«Il tuo film comincia quando le tue volontà segrete si trasmettono direttamente ai tuoi modelli.»
«Montaggio. Evoluzione da immagini morte a immagini vive. Tutto rifiorisce.»
«Film lenti in cui tutti galoppano e gesticolano; film rapidi in cui ci si muove appena.»
«Sopprimi quel che devierebbe altrove l'attenzione.»
«Né bella fotografia, né belle immagini, ma immagini, fotografia necessarie.»
«Non abbellire, né imbruttire. Non snaturare.»
Chi può aver annotato questi appunti, che sono altrettanto codici e modelli per il suo cinema? Forse Luc Besson? Non è uno scherzo. Interrogando i propri allievi un docente di storia del cinema qualche tempo fa propose il nome di Robert Bresson. Silenzio da palpare. Poi uno si fece coraggio: «Quello di Nikita? Non ho visto il film, ma ricordo bene la serie... Era tosta».
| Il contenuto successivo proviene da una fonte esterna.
Valine, leucine and isoleucine degradation - Deinococcus irradiatisoli
KEGG pathway dez00280
Organism: Deinococcus irradiatisoli (Prokaryotes > Bacteria > Deinococcota > Deinococcus)
Class: Metabolism > Amino acid metabolism

Propanoyl-CoA metabolism, propanoyl-CoA => succinyl-CoA (module M00741, partly present)
1. Propanoyl-CoA => (S)-Methylmalonyl-CoA. Reaction R01859. No gene of this genome is placed on this step.
2. (S)-Methylmalonyl-CoA <=> (R)-Methylmalonyl-CoA. (R)-Methylmalonyl-CoA <=> (S)-Methylmalonyl-CoA (R02765, EC 5.1.99.1). Catalysed by methylmalonyl-CoA/ethylmalonyl-CoA epimerase: DKM44_14845.
3. (R)-Methylmalonyl-CoA <=> Succinyl-CoA (R00833, EC 5.4.99.2). Catalysed by methylmalonyl-CoA mutase: DKM44_10210.

Further reactions
Enzyme N6-(dihydrolipoyl)lysine => Enzyme N6-(lipoyl)lysine. Enzyme N6-(dihydrolipoyl)lysine + NAD+ <=> Enzyme N6-(lipoyl)lysine + NADH + H+ (R07618, EC 1.8.1.4). Catalysed by dihydrolipoyl dehydrogenase: lpdA (DKM44_03290), lpdA (DKM44_05120).
3-Methylbutanoyl-CoA => 3-Methylcrotonyl-CoA. 3-Methylbutanoyl-CoA + FAD <=> 3-Methylcrotonyl-CoA + FADH2 (R04095, EC 1.3.8.7). Catalysed by acyl-CoA dehydrogenase: DKM44_07130.
3-Methylcrotonyl-CoA => 3-Methylglutaconyl-CoA. ATP + 3-Methylcrotonyl-CoA + HCO3- <=> ADP + Orthophosphate + 3-Methylglutaconyl-CoA (R04138, EC 6.4.1.4). Catalysed by 3-methylcrotonyl-CoA carboxylase beta subunit: DKM44_10295.
L-Leucine <=> 4-Methyl-2-oxopentanoate. L-Leucine + H2O + NAD+ <=> 4-Methyl-2-oxopentanoate + Ammonia + NADH + H+ (R01088, EC 1.4.1.9). Catalysed by leucine dehydrogenase: DKM44_02770.
(S)-2-Methylbutanoyl-CoA => 2-Methylbut-2-enoyl-CoA. (S)-2-Methylbutanoyl-CoA + Acceptor <=> 2-Methylbut-2-enoyl-CoA + Reduced acceptor (R03172, EC 1.3.8.7). Catalysed by acyl-CoA dehydrogenase: DKM44_07130.
2-Methylacetoacetyl-CoA => Propanoyl-CoA + Acetyl-CoA. Propanoyl-CoA + Acetyl-CoA <=> CoA + 2-Methylacetoacetyl-CoA (R00927, EC 2.3.1.16). Catalysed by acetyl-CoA acyltransferase: DKM44_03580, DKM44_03735.
Acetyl-CoA <=> Acetoacetyl-CoA. 2 Acetyl-CoA <=> CoA + Acetoacetyl-CoA (R00238, EC 2.3.1.16, 2.3.1.9). Catalysed by acetyl-CoA C-acetyltransferase: DKM44_03580; acetyl-CoA acyltransferase: DKM44_03580, DKM44_03735.
2-Methylpropanoyl-CoA => 2-Methylprop-2-enoyl-CoA. 2-Methylpropanoyl-CoA + Acceptor <=> 2-Methylprop-2-enoyl-CoA + Reduced acceptor (R02661, EC 1.3.8.7). Catalysed by acyl-CoA dehydrogenase: DKM44_07130.
(S)-Methylmalonate semialdehyde => Methylmalonate. (S)-Methylmalonate semialdehyde + NAD+ + H2O <=> Methylmalonate + NADH + H+ (R03869, EC 1.2.1.3). Catalysed by aldehyde dehydrogenase (NAD+): DKM44_06720.
L-Valine <=> 3-Methyl-2-oxobutanoic acid. L-Valine + H2O + NAD+ <=> 3-Methyl-2-oxobutanoic acid + Ammonia + NADH + H+ (R01434, EC 1.4.1.9). Catalysed by leucine dehydrogenase: DKM44_02770.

Non v'è da stupirsi. Ad appena quindici anni dalla sua scomparsa, anche se a oltre trenta dal suo ultimo film, L'argent, Robert Bresson, così schivo in vita, rischia di schivarsi anche dalla storia del cinema e soprattutto dalla memoria degli spettatori pur colti e dei cultori. I suoi rigorosi silenzi silenziano anche lui. Persino il suo essere slow non rientra nelle attuali mode. Il suo essere quasi lungo quanto il secolo (1901-1999) non lo agevola ed è come se l'alverniate non fosse mai giunto a Parigi. E 13 lungometraggi in 40 anni di attività non sono poi certo un gran bottino.
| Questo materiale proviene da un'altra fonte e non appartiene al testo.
Organism: Utricularia gibba
Source: MapMan bin assignment (PLAZA 5.0)

Genes assigned to this bin (1):
- unitig_746.g26748

MapMan bin: External stimuli response > virus > tobamovirus multiplication > replication host factor (TOM2B)
Identifier: 26.11.2.3
Parent terms: is a External stimuli response > virus > tobamovirus multiplication
Pathway: Sulfur metabolism - Hymenobacter yonginensis
KEGG pathway hyk00920
Organism: Hymenobacter yonginensis (Prokaryotes > Bacteria > Bacteroidota > Hymenobacter)
Class: Metabolism > Energy metabolism

Cysteine biosynthesis, serine => cysteine (module M00021, complete in this genome)
Step 1: L-Serine => O-Acetyl-L-serine. L-Serine + Acetyl-CoA <=> O-Acetyl-L-serine + CoA (R00586, EC 2.3.1.30). Catalysed by serine O-acetyltransferase: O9Z63_01590.
Step 2: O-Acetyl-L-serine + Hydrogen sulfide => L-Cysteine. O-Acetyl-L-serine + Hydrogen sulfide <=> L-Cysteine + Acetate (R00897, EC 2.5.1.47). Catalysed by cysteine synthase: cysK (O9Z63_01585).

Assimilatory sulfate reduction, sulfate => H2S (module M00176, partly present)
Step 1: Sulfate <=> Adenylyl sulfate. ATP + Sulfate <=> Diphosphate + Adenylyl sulfate (R00529, EC 2.7.7.4). Catalysed by sulfate adenylyltransferase subunit 1: O9Z63_09975; sulfate adenylyltransferase subunit 2: cysD (O9Z63_09970).
Step 2: Adenylyl sulfate => 3'-Phosphoadenylyl sulfate. Reaction R00509. No gene of this genome is placed on this step.
Step 3: 3'-Phosphoadenylyl sulfate => Sulfite. Thioredoxin + 3'-Phosphoadenylyl sulfate <=> Thioredoxin disulfide + Sulfite + Adenosine 3',5'-bisphosphate (R02021, EC 1.8.4.8). Catalysed by phosphoadenosine phosphosulfate reductase: O9Z63_09965.
Step 4: Sulfite <=> Hydrogen sulfide. Hydrogen sulfide + 3 NADP+ + 3 H2O <=> Sulfite + 3 NADPH + 3 H+ (R00858, EC 1.8.1.2). Catalysed by sulfite reductase (NADPH) flavoprotein alpha-component: O9Z63_09985; sulfite reductase (NADPH) hemoprotein beta-component: O9Z63_10000.

Further reactions
- 3-(Methylthio)propanoate => 3-(Methylthio)propanoyl-CoA. ATP + 3-(Methylthio)propanoate + CoA <=> AMP + Diphosphate + 3-(Methylthio)propanoyl-CoA (R10820, EC 6.2.1.44). Catalysed by 3-(methylthio)propionyl---CoA ligase: O9Z63_11360.
- 3'-Phosphoadenylyl sulfate => Adenylyl sulfate. 3'-Phosphoadenylyl sulfate + H2O <=> Adenylyl sulfate + Orthophosphate (R00508, EC 3.1.3.7). Catalysed by bifunctional oligoribonuclease and PAP phosphatase NrnA: O9Z63_00225.
- L-Homoserine => O-Succinyl-L-homoserine. Succinyl-CoA + L-Homoserine <=> CoA + O-Succinyl-L-homoserine (R01777, EC 2.3.1.46). Catalysed by homoserine O-acetyltransferase/O-succinyltransferase: metX (O9Z63_19890).
- Dimethyl sulfone => Methanesulfonic acid. Dimethyl sulfone + 2 Reduced FMN + 2 Oxygen <=> Methanesulfonic acid + Formaldehyde + 2 FMN + 2 H2O (R10203, EC 1.14.14.35). Catalysed by dimethylsulfone monooxygenase: O9Z63_05290.

Modules complete in this genome
- Cysteine biosynthesis, serine => cysteine (M00021)
Apoptosis - multiple species - Pectinophora gossypiella (pink bollworm)
KEGG pathway pgw04215
Organism: Pectinophora gossypiella (pink bollworm) (Eukaryotes > Animals > Insects > Lepidoptera)
Class: Cellular Processes > Cell growth and death

Interactions and regulation (reference wiring, genes placed by orthology):
126366964 [FADD] activates Dredd.
Dredd activates Caspase1/ICE.
HtrA2 inhibits Diap2/Det.
Diap2/Det inhibits Caspase1/ICE.
Septin4 inhibits Diap2/Det.
Iap inhibits Caspase1/ICE.
Iap inhibits Dronc by ubiquitination.
Dronc activates Caspase1/ICE.

Genes:
126366964: uncharacterized protein LOC126366964 [K02373]
Dredd (126367778): caspase-8 [K04398; EC 3.4.22.61]
Caspase1 (126367269): caspase-1 [K04397; EC 3.4.22.60]
ICE (126370278): caspase-1-like [K04397; EC 3.4.22.60]
126370914: cytochrome c [K08738]
126373661: cytochrome c [K08738]
HtrA2 (126377264): serine protease HTRA2, mitochondrial-like [K08669; EC 3.4.21.108]
Septin4 (126371873): septin-2 isoform X1 [K16943]
Diap2 (126371233): death-associated inhibitor of apoptosis 2 [K16060]
Det (126369281): baculoviral IAP repeat-containing protein 5 [K08731]
bsk (126373841): stress-activated protein kinase JNK [K04440; EC 2.7.11.24]
Dronc (126367582): caspase Dronc [K20009; EC 3.4.22.-]
Debcl (126367315): uncharacterized protein LOC126367315 [K20017]
Iap (126371289): death-associated inhibitor of apoptosis 1 isoform X1 [K16061]
Atg6 (126378124): beclin-1-like protein [K08334]
Bruce (126375190): baculoviral IAP repeat-containing protein 6 isoform X1 [K10586; EC 2.3.2.23]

Ma chi sono gli eroi-non eroi, di cui è il cantore-non cantore? Una congregazione di religiose (La conversa di Belfort, 1943), un'amante intrigante e diabolica (Perfidia, 1945), un giovane religioso tormentato nello spirito e nella carne (Il diario di un curato di campagna, 1951), un partigiano in carcere (Un condannato a morte è fuggito, 1956), un borseggiatore (Diario di un ladro, 1959), una futura santa (Processo di Giovanna d'Arco, 1962), un povero asinello (Au hasard Balthasar, 1966), un'aspirante suicida (Mouchette, 1967), ancora una giovane donna suicida (Così bella, così dolce, 1969), due leggendari amanti impossibili (Lancilotto e Ginevra, 1974), un giovane studente segnato dalla morte (Il diavolo probabilmente,1977), addirittura una banconota falsa da 500 franchi (L'argent, 1983). Se si aggiunge che i suoi interpreti sono persone comuni (che tali resteranno, con la sola eccezione della Dominique Sanda di Così bella, così dolce), alle quali chiedeva semplicemente di dire le battute e compiere le azioni richieste, si comprendono la fatica e l'impegno che il regista pretende dallo spettatore, mai – come in questo suo cinema – richiesto di collegare stati d'animo e contesto, e di vedere un proprio film.
Non il cinema. Ma il vero cinematografo, che tenta di creare un nuovo linguaggio di immagini e suoni attraverso il montaggio, ma anche attraverso il complice in sala. Stupirsi allora che sia più semplice accontentarsi di Besson?